Accessing and Understanding the QCD Spectra
Note to applicants: This is a "hybrid" workshop, meaning there will be a combination of virtual and in-person participants. In the COMMENTS section of the Application Form, please write [In-person], [Virtual], or [Either] to reflect your preferred mode of attendance. Please be aware that all in-person participants must show proof of vaccination against COVID-19 upon arrival to the INT.
Disclaimer: Due to the continued uncertainty regarding the COVID-19 pandemic, this workshop may be rescheduled if necessary.
Even though QCD is the underlying theory of nuclear interactions, its direct connection with various nuclear phenomena remains unclear. The fundamental questions about the role of the quark-gluon dynamics, confinement and the generation of mass remain qualitative at best. The vast majority of hadrons are unstable and in experimental measurements appear indirectly via complicated distributions of decay products. This poses substantial challenges in interpreting the experimental data and analyzing the spectrum of QCD experimentally as well as theoretically. In recent years new high-quality data from experimental facilities, together with rapid developments in ab-initio theoretical applications, have enabled us to address the most formidable questions regarding the formation of QCD bound states.

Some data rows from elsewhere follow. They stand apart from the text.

EC 3.4.22.61: caspase-8

Reaction catalysed:
- Strict requirement for Asp at position P1 and has a preferred cleavage sequence of (Leu/Asp/Val)-Glu-Thr-Asp-|-(Gly/Ser/Ala)
Other names: apoptotic cysteine protease; apoptotic protease Mch-5; CAP4; CASP-8; FADD-homologous ICE/CED-3-like protease; FADD-like ICE; FLICE; ICE-like apoptotic protease 5; MACH; mammalian Ced-3 homolog 5; Mch5; MORT1-associated CED-3 homolog
Comments:
- Caspase-8 is an initiator caspase, as are caspase-2 (EC 3.4.22.55), caspase-9 (EC 3.4.22.62) and caspase-10 (EC 3.4.22.63).
- Apical activator of the extrinsic (death receptor) apoptosis pathway, triggered by death receptor ligation.
- Contains two tandem death effector domains (DEDs) in its N-terminal prodomain, which play a role in procaspase activation.
- Linked to cell surface death receptors such as Fas.
- When Fas is aggregated by the Fas ligand, procaspase-8 is recruited to the death receptor where it is activated.
- Has a preference for Glu at P3 and prefers small residues, such as Gly, Ser and Ala at the P1' position.
- Has very broad P4 specificity, tolerating substrates with Asp, Val or Leu in this position.
- Endogenous substrates for caspase-8 include procaspase-3, the pro-apoptotic Bcl-2 family member Bid, RIP, PAK2 and the caspase-8 activity modulator FLIPL.
- Belongs to peptidase family C14.
Class: Hydrolases (EC 3.-.-.-) > Acting on peptide bonds (peptidases) (EC 3.4.-.-) > Cysteine endopeptidases (EC 3.4.22.-)

Swiss-Prot proteins (5 in 5 organisms):
- Drosophila melanogaster (Fruit fly): Dredd (Q8IRY7)
- Drosophila pseudoobscura pseudoobscura (Fruit fly): Dredd (Q29IM7)
- Homo sapiens (Human): CASP8 (Q14790)
- Mus musculus (Mouse): Casp8 (O89110)
- Rattus norvegicus (Rat): Casp8 (Q9JHX4)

This workshop is the continuation of the previously held virtual INT program of the same name. This program was the first INT program completely dedicated to QCD spectroscopy. It emerged from the need to review recent progress made in the determination and interpretation of the QCD spectrum, based on the results from experimental searches at Jefferson Lab (GlueX and CLAS 12), BES-III, Belle-II, COMPASS, LHCb and other facilities, as well as novel developments in theory using lattice QCD, amplitude analyses, quark models, effective theories, functional methods and dispersion theory. The program brought together practitioners from these various research areas to discuss recent developments in the field and identify the major questions that can be answered in the near future.

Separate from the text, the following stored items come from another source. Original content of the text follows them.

PTK6 Regulates RTKs and Their Effectors AKT1 and DOK1

Organism: Homo sapiens
Source: Reactome R-HSA-8849469; GO: positive regulation of epidermal growth factor receptor signaling pathway (GO:0045742)

PTK6 enhances EGFR signaling by inhibiting EGFR down-regulation (Kang et al. 2010, Li et al. 2012, Kang and Lee 2013). PTK6 may also enhance signaling by other receptor tyrosine kinases (RTKs), such as IGF1R (Fan et al. 2013) and ERBB3 (Kamalati et al. 2000).
PTK6 affects AKT1 activation (Zhang et al. 2005, Zheng et al. 2010) and targets negative regulator of RTKs, DOK1, for degradation (Miah et al. 2014).
References, PMID: 20554524, 20606012, 15539407, 22231447, 11114724, 23352614, 24523872, 23814047

Parent pathway: Signaling by PTK6

Steps in order:

Step 1: PTK6 binds ARAP1
Inputs: ARAP1 + p-Y342-PTK6
Outputs: p-Y342-PTK6:ARAP1
Takes place in: cytosol
Activated PTK6 (BRK) binds GTPase activating protein ARAP1. This interaction involves the SH2 domain of PTK6 (Kang et al. 2010).
Where:
  p-Y342-PTK6: with O4'-phospho-L-tyrosine at 342
  p-Y342-PTK6:ARAP1 = complex of ARAP1, p-Y342-PTK6
References, PMID: 20554524
Follows, from another pathway: ERBB2 promotes PTK6 autophosphorylation (in ERBB2 Activates PTK6 Signaling)
Followed by: step 2

Step 2: PTK6 phosphorylates ARAP1
Inputs: p-Y342-PTK6:ARAP1 + ATP
Outputs: ADP + p-Y342-PTK6 + p-Y231-ARAP1
Takes place in: cytosol
Catalysed by: p-Y342-PTK6:ARAP1, protein tyrosine kinase activity (active unit: p-Y342-PTK6) (EC 2.7.10.2)
ARAP1 is implicated in the endocytosis of EGFR, as the complex formation betwen ARAP1 and CIN85 inhibits CBL-mediated targeting of EGFR to the early endosome/lysosome pathway (Yoon et al. 2011). PTK6 phosphorylates ARAP1 on tyrosine residue Y231, resulting in the inhibition of EGFR endocytosis and, hence, prolonged EGFR signaling (Kang et al. 2010).
Where:
  p-Y231-ARAP1: with O4'-phospho-L-tyrosine at 231
References, PMID: 20554524, 21275903

Step 3: PTK6 binds DOK1
Inputs: DOK1 + p-Y342-PTK6
Outputs: p-Y342-PTK6:DOK1
Takes place in: cytosol
PTK6 (BRK) binds the tumor suppressor DOK1 and this interaction involves the SH3 domain of PTK6 (Miah et al. 2014).
Where:
  p-Y342-PTK6:DOK1 = complex of DOK1, p-Y342-PTK6
References, PMID: 24523872
Follows, from another pathway: ERBB2 promotes PTK6 autophosphorylation (in ERBB2 Activates PTK6 Signaling)
Followed by: step 4

Step 4: PTK6 phosphorylates DOK1
Inputs: p-Y342-PTK6:DOK1 + ATP
Outputs: ADP + p-Y342-PTK6 + p-Y362-DOK1
Takes place in: cytosol
Catalysed by: p-Y342-PTK6:DOK1, protein tyrosine kinase activity (active unit: p-Y342-PTK6) (EC 2.7.10.2)
PTK6 (BRK) phosphorylates tumor suppressor DOK1 on tyrosine residue Y362. PTK6-mediated phosphorylation of DOK1 targets DOK1, through an unknown mechanism, for ubiquitin-dependent proteasome degradation (Miah et al. 2014).
Where:
  p-Y362-DOK1: with O4'-phospho-L-tyrosine at 362
References, PMID: 24523872

Step 5: PTK6 binds AKT1
Inputs: p-Y342-PTK6 + AKT1
Outputs: p-Y342-PTK6:AKT1
Takes place in: cytosol
PTK6 binds AKT1 and this interaction involves the SH3 domain of PTK6 and the proline rich sequence in the C-terminus of AKT1 (Zheng et al. 2010).
Where:
  p-Y342-PTK6:AKT1 = complex of p-Y342-PTK6, AKT1
References, PMID: 20606012
Follows, from another pathway: ERBB2 promotes PTK6 autophosphorylation (in ERBB2 Activates PTK6 Signaling)
Followed by: step 6

Step 6: PTK6 phosphorylates AKT1
Inputs: p-Y342-PTK6:AKT1 + 2 ATP
Outputs: 2 ADP + p-Y342-PTK6:p-Y315,Y326-AKT1
Takes place in: cytosol
Catalysed by: p-Y342-PTK6:AKT1, protein tyrosine kinase activity (active unit: p-Y342-PTK6) (EC 2.7.10.2)
Activated PTK6 (BRK) phosphorylates AKT1 on tyrosine residues Y315 and Y326. The SH2 domain of PTK6 binds phosphorylated tyrosines in AKT1, thus enhancing the interaction between PTK6 and AKT1. PTK6-mediated phosphorylation may facilitate subsequent activating phosphorylation of AKT1 in response to generation of PIP3 by PI3K (Zheng et al. 2010). In addition, binding of PTK6 to AKT1 may prevent AKT1 activity in unstimulated cells; however, this effect may be cell type specific (Zhang et al. 2005). EGF-stimulation causes the complex of PTK6 and AKT1 to dissociate, but the exact mechanism is not known (Zhang et al. 2005).
Where:
  p-Y342-PTK6:p-Y315,Y326-AKT1 = complex of p-Y342-PTK6, p-Y315,Y326-AKT1
  p-Y315,Y326-AKT1: with O4'-phospho-L-tyrosine at 315, O4'-phospho-L-tyrosine at 326
References, PMID: 20606012, 15539407

Step 7: PTK6 phosphorylates CBL
Inputs: CBL + 3 ATP
Outputs: 3 ADP + p(Y700,731,774)-CBL
Takes place in: cytosol
Catalysed by: p-Y342-PTK6, protein tyrosine kinase activity (EC 2.7.10.2)
PTK6 (BRK) phosphorylates CBL at tyrosine residues Y700, Y731 and Y774, which are also targeted by other SRC family kinases. It has not been examined whether CBL and PTK6 interact directly. However, it has been shown that CBL expression is reciprocal (inversely related) to PTK6 in several cancer cell lines (Pires et al. 2014). CBL is an E3 ubiquitin ligase that negatively regulates EGFR, targeting it for degradation (Kang and Lee 2013). CBL is also implicated as a putative E3 ubiquitin ligase for PTK6 in normoxia (Pires et al. 2014).
Where:
  p(Y700,731,774)-CBL: with O4'-phospho-L-tyrosine at 731, O4'-phospho-L-tyrosine at 700, O4'-phospho-L-tyrosine at 774
References, PMID: 25019382, 23352614
Follows, from another pathway: ERBB2 promotes PTK6 autophosphorylation (in ERBB2 Activates PTK6 Signaling)
Followed by: step 8

Step 8: CBL autoubiquitinates
Inputs: p(Y700,731,774)-CBL + 3 ubiquitin
Outputs: PolyUb,p-Y700,Y731,Y774-CBL
Takes place in: cytosol
Catalysed by: p(Y700,731,774)-CBL, ubiquitin protein ligase activity (EC 2.3.2.-)
PTK6-mediated phosphorylation promotes CBL autoubiquitination, targeting CBL for proteasome mediated degradation (Kang and Lee 2013).
Where:
  ubiquitin = any of RPS27A(1-76), UBA52(1-76), UBB(1-76), UBB(77-152), UBB(153-228), UBC(1-76), UBC(77-152), UBC(153-228), UBC(229-304), UBC(305-380), UBC(381-456), UBC(457-532), UBC(533-608), UBC(609-684)
  PolyUb,p-Y700,Y731,Y774-CBL: with O4'-phospho-L-tyrosine at 731, O4'-phospho-L-tyrosine at 700, O4'-phospho-L-tyrosine at 774, ubiquitinylated lysine
References, PMID: 23352614

Participating genes (9): AKT1, ARAP1, CBL, DOK1, PTK6, RPS27A, UBA52, UBB, UBC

In the 2 years since the virtual program, the field has gone through substantial progress. Notable examples include: the first QCD calculation of a resonant scattering amplitude with exotic quantum numbers, the first three-body scattering amplitude determined via lattice QCD, and first explorations of machine learning in amplitude analysis. Furthermore, there have been several proposals for future experimental investigations. The advances, among others, will be at the core of this week long in-person workshop.
Note: There will be a $60 registration fee to attend this workshop. The registration fee includes participation in the workshop, lectures, and coffee breaks.